One of the series’ primary themes is deconstructing the elements of the superhero genre. Mostly this is done through the inversion of superhero archetypes or through the show’s satirical lens. In the season’s fifth episode, “The Last Time to Look on This World of Lies,” a Kimiko moment expands the series’ genre to include parallels with other genres. While recovering in a hospital bed after losing her powers, Kimiko and Frenchie (Tomer Capone) cozily watch Judy Garland’s “I Got Rhythm” number from Girl Crazy. After Kimiko utters, “I…got…rhythm,” the episode explodes into an exciting musical number with Kimiko taking over Garland’s vocals. Suddenly the playback recording fills the soundtrack, and the composition shifts into much more highly saturated colors than typical of the series’ gritty palette. Kimiko and Frenchie sing and dance through the hospital with the nurses and patients joining in as background dancers.

In typical The Boys fashion, the moment adds in irreverence, as bed pans become musical instruments. At the end of the song, the scene cuts back to Kimiko and Frenchie on the bed, with Kimiko leaning in to kiss him. It becomes clear that the musical number was in fact a fantasy of Kimiko’s, reflecting her elated state of being powerless and in love. More than just expressing Kimiko’s feelings, though, this number expertly calls attention to the recurring parallels between the superhero and musical genres. In both, energetic choreography, whether fighting or singing and dancing, are the most frequent iconographic elements. Both are also used as a means of expression in each genre. Since Kimiko does not enjoy when she fights, the musical number is contrasted with her other choreographed sequences to demonstrate how the two genres communicate similarly.
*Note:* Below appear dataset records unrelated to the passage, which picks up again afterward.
ModelinRefCondition_aicar_c (bgoli/cbmpy-dev): Transport
Organism: an organism or community that the file does not name
35 reactions.
The model file names no subsystems; reactions are grouped by the subsystem or pathway that their identifiers have in BiGG, VMH, KEGG or MetaCyc.

- Ethanol [periplasm] <-> Ethanol [cytosol]. ETOHtpp, no gene assigned.
- H+ [periplasm] + D-Fructose [periplasm] -> H+ [cytosol] + D-Fructose [cytosol]. D-fructose transport in via proton symport (periplasm), no gene assigned.
- ATP [cytosol] + H2O [cytosol] + Sucrose [periplasm] -> ADP [cytosol] + H+ [cytosol] + Phosphate [cytosol] + Sucrose [cytosol]. sucrose ABC transporter (periplasm), no gene assigned.
- H+ [periplasm] + Pyruvate [periplasm] <-> H+ [cytosol] + Pyruvate [cytosol]. pyruvate transport via diffusion (periplasm to cytosol), no gene assigned.
- H+ [periplasm] + Spermidine [periplasm] -> H+ [cytosol] + Spermidine [cytosol]. spermidine transport in via proton symport, no gene assigned.
- H+ [periplasm] + 2-Oxoglutarate [periplasm] <-> H+ [cytosol] + 2-Oxoglutarate [cytosol]. alpha-ketoglutarate transport via diffusion (periplasm to cytosol), no gene assigned.
- ATP [cytosol] + H2O [cytosol] + Co2+ [periplasm] -> ADP [cytosol] + H+ [cytosol] + Phosphate [cytosol] + Co2+ [cytosol]. Cobalt (Co+2) ABC transporter (periplasm), no gene assigned.
- H2O [cytosol] + L-Arginine [cytosol] + FAD [cytosol] -> Ammonium [cytosol] + 5-Guanidino-2-oxopentanoate [cytosol] + FADH2 [extracellular space]. ARGDH, no gene assigned.
- Photon [extracellular space] <-> Photon [periplasm]. Photon transport ext, no gene assigned.
- Photon [periplasm] <-> Photon [cytosol]. Photon transport pp, no gene assigned.
- ATP [cytosol] + H2O [cytosol] + Cu2+ [periplasm] -> ADP [cytosol] + H+ [cytosol] + Phosphate [cytosol] + Cu2+ [cytosol]. Copper (Cu+2) ABC transporter (periplasm), no gene assigned.
- ATP [cytosol] + H2O [cytosol] + Cu2+ [cytosol] -> ADP [cytosol] + H+ [cytosol] + Phosphate [cytosol] + Cu2+ [thylakoid lumen]. Copper (Cu+2) ABC transporter (periplasm) (EC 3.6.3, 3.6.3.4), no gene assigned.
- 3 H+ [cytosol] + H2O [cytosol] + NADPH [cytosol] + Plastoquinone [thylakoid lumen] + CO2 [periplasm] -> NADP+ [cytosol] + Bicarbonate [cytosol] + 3 H+ [thylakoid lumen] + Plastoquinol [thylakoid lumen]. Active co2 transporter facilitator (tilacoide), no gene assigned.
- H+ [periplasm] + Succinate [periplasm] <-> H+ [cytosol] + Succinate [cytosol]. succinate transport via diffusion (periplasm to cytosol), no gene assigned.
- Plastoquinone [periplasm] + FADH2 [extracellular space] -> Plastoquinol [periplasm] + FAD [cytosol]. SUCD2pp, no gene assigned.
- ATP [cytosol] + H2O [cytosol] + Glycine [periplasm] -> ADP [cytosol] + H+ [cytosol] + Phosphate [cytosol] + Glycine [cytosol]. glycine transport via ABC system, no gene assigned.
- 2-(beta-D-Glucosyl)-sn-glycerol [extracellular space] <-> 2-(beta-D-Glucosyl)-sn-glycerol [periplasm]. Glucosylglycerol transport via diffusion (extracellular to periplasm), no gene assigned.
- ATP [cytosol] + H2O [cytosol] + 2-(beta-D-Glucosyl)-sn-glycerol [periplasm] -> ADP [cytosol] + H+ [cytosol] + Phosphate [cytosol] + 2-(beta-D-Glucosyl)-sn-glycerol [cytosol]. Glucosylglycerol ABC transporter (periplasm), no gene assigned.
- H+ [periplasm] + Citrate [periplasm] <-> H+ [cytosol] + Citrate [cytosol]. pyruvate transport via diffusion (periplasm to cytosol), no gene assigned.
- Plastoquinone [thylakoid lumen] + FADH2 [extracellular space] -> Plastoquinol [thylakoid lumen] + FAD [cytosol]. SUCD2u, no gene assigned.
- nickel [extracellular space] <-> nickel [periplasm]. Ni (Ni+2) transport via diffusion (extracellular to periplasm), no gene assigned.
- ATP [cytosol] + H2O [cytosol] + nickel [periplasm] -> ADP [cytosol] + H+ [cytosol] + Phosphate [cytosol] + nickel [cytosol]. Nickle (Ni+2) ABC transporter (periplasm), no gene assigned.
- ATP [cytosol] + H2O [cytosol] + L-Serine [periplasm] -> ADP [cytosol] + H+ [cytosol] + Phosphate [cytosol] + L-Serine [cytosol]. L-serine transport via ABC system (periplasm), no gene assigned.
- H+ [cytosol] + NADH [cytosol] + Plastoquinone [periplasm] -> NAD+ [cytosol] + Plastoquinol [periplasm]. NDH2_pp, no gene assigned.
- H+ [periplasm] + L-Malate [periplasm] <-> H+ [cytosol] + L-Malate [cytosol]. Malate transport via diffusion (periplasm to cytosol), no gene assigned.
- potassium [extracellular space] <-> potassium [periplasm]. Potasium transport via diffusion (extracellular to periplasm), no gene assigned.
- H+ [periplasm] + potassium [periplasm] -> H+ [cytosol] + potassium [cytosol]. Potasium ireversible transport (periplasm), no gene assigned.
- H+ [periplasm] + L-Glutamate [periplasm] -> H+ [cytosol] + L-Glutamate [cytosol]. TRAP system glutamate simport (periplasm), no gene assigned.
- H+ [periplasm] + Fumarate [periplasm] <-> H+ [cytosol] + Fumarate [cytosol]. fumarate transport via diffusion (periplasm to cytosol), no gene assigned.
- 3 H+ [cytosol] + H2O [cytosol] + NADPH [cytosol] + Plastoquinone [periplasm] + CO2 [periplasm] -> NADP+ [cytosol] + Bicarbonate [cytosol] + 3 H+ [periplasm] + Plastoquinol [periplasm]. Active co2 transporter facilitator (periplasm), no gene assigned.
- O2 [periplasm] <-> O2 [cytosol]. O2 transport (diffusion), pp, no gene assigned.
- Peptidoglycan subunit of Synechocystis sp. PCC8603 [periplasm] + 0.83 ATP [cytosol] + 0.83 H2O [cytosol] -> 0.83 ADP [cytosol] + 0.83 Phosphate [cytosol] + 0.83 H+ [cytosol] + Biomass Peptidoglycan [periplasm]. BiomassPept, no gene assigned.
- butane-2,3-diol [extracellular space] <-> butane-2,3-diol [periplasm]. 23DBtex, no gene assigned.
- butane-2,3-diol [periplasm] <-> butane-2,3-diol [cytosol]. 23DBtpp, no gene assigned.
- ATP [cytosol] + H2O [cytosol] + Fe3+ [periplasm] -> ADP [cytosol] + H+ [cytosol] + Phosphate [cytosol] + Fe3+ [cytosol]. iron (III) transport via ABC system (EC 3.6.3.30), no gene assigned.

Thematically, The Boys is committed to dealing with what is at stake for morality and humanity in relation to heroism. Kimiko’s loss of powers in Season 3 offers a new avenue for exploring this theme, as she questions what her loss of powers means for her. In Episode 6, “Herogasm,” Kimiko is thrust back into fighting after she is kidnaped by Little Nina’s gangsters. She stabs and bites her way through Little Nina’s henchman, once again engaging in a chaotic bloodbath. Because she kills these enemies without her powers, she later questions her own humanity. She tells Frenchie, “I blamed the V for making me a monster. But that’s not true. It is just who I am.” Frenchie comforts her by suggesting her violent capabilities are a remnant of her old life and are not reflective of whom she truly is. Kimiko’s storyline thus brings in questions of nature vs nurture. If Kimiko’s ultraviolent tendencies are only a reflection of Vought’s experimentation on her, she has the potential to unlearn her violent nurturing and return to a non-violent nature.

Kimiko’s narrative beats also solidify the fact that her romance with Frenchie as the heart of the series. Frenchie never judges Kimiko when she brutally defeats their antagonists and he helps her work through her ethical concerns with violence. No matter the situation they are in, Frenchie is there to support Kimiko, and she protects him. Their relationship grows from season to season and continues to be a throughline that offers viewers a comforting constant in a show defined by chaos. Though Starlight (Erin Moriarty) and Hughie (Jack Quaid) are centered as the show’s primary romance, their off-again-on-again romance impedes them from offering a consistent relationship for which to root for.

Kimiko’s narrative beats in Season 3 encapsulate the series’ aesthetic and thematic objectives while still pushing the series in new directions. Though some of the season’s more deplorable and outrageous moments have captured audience’s attention, more credit is due to the season’s unsung star, Kimiko. The fact that Kimiko is such a dynamic and significant character is truly a testament to the performance of Fukuhura, whose performance balances the sincerity necessary for such an affecting character while also fitting into the series’ ludicrousness.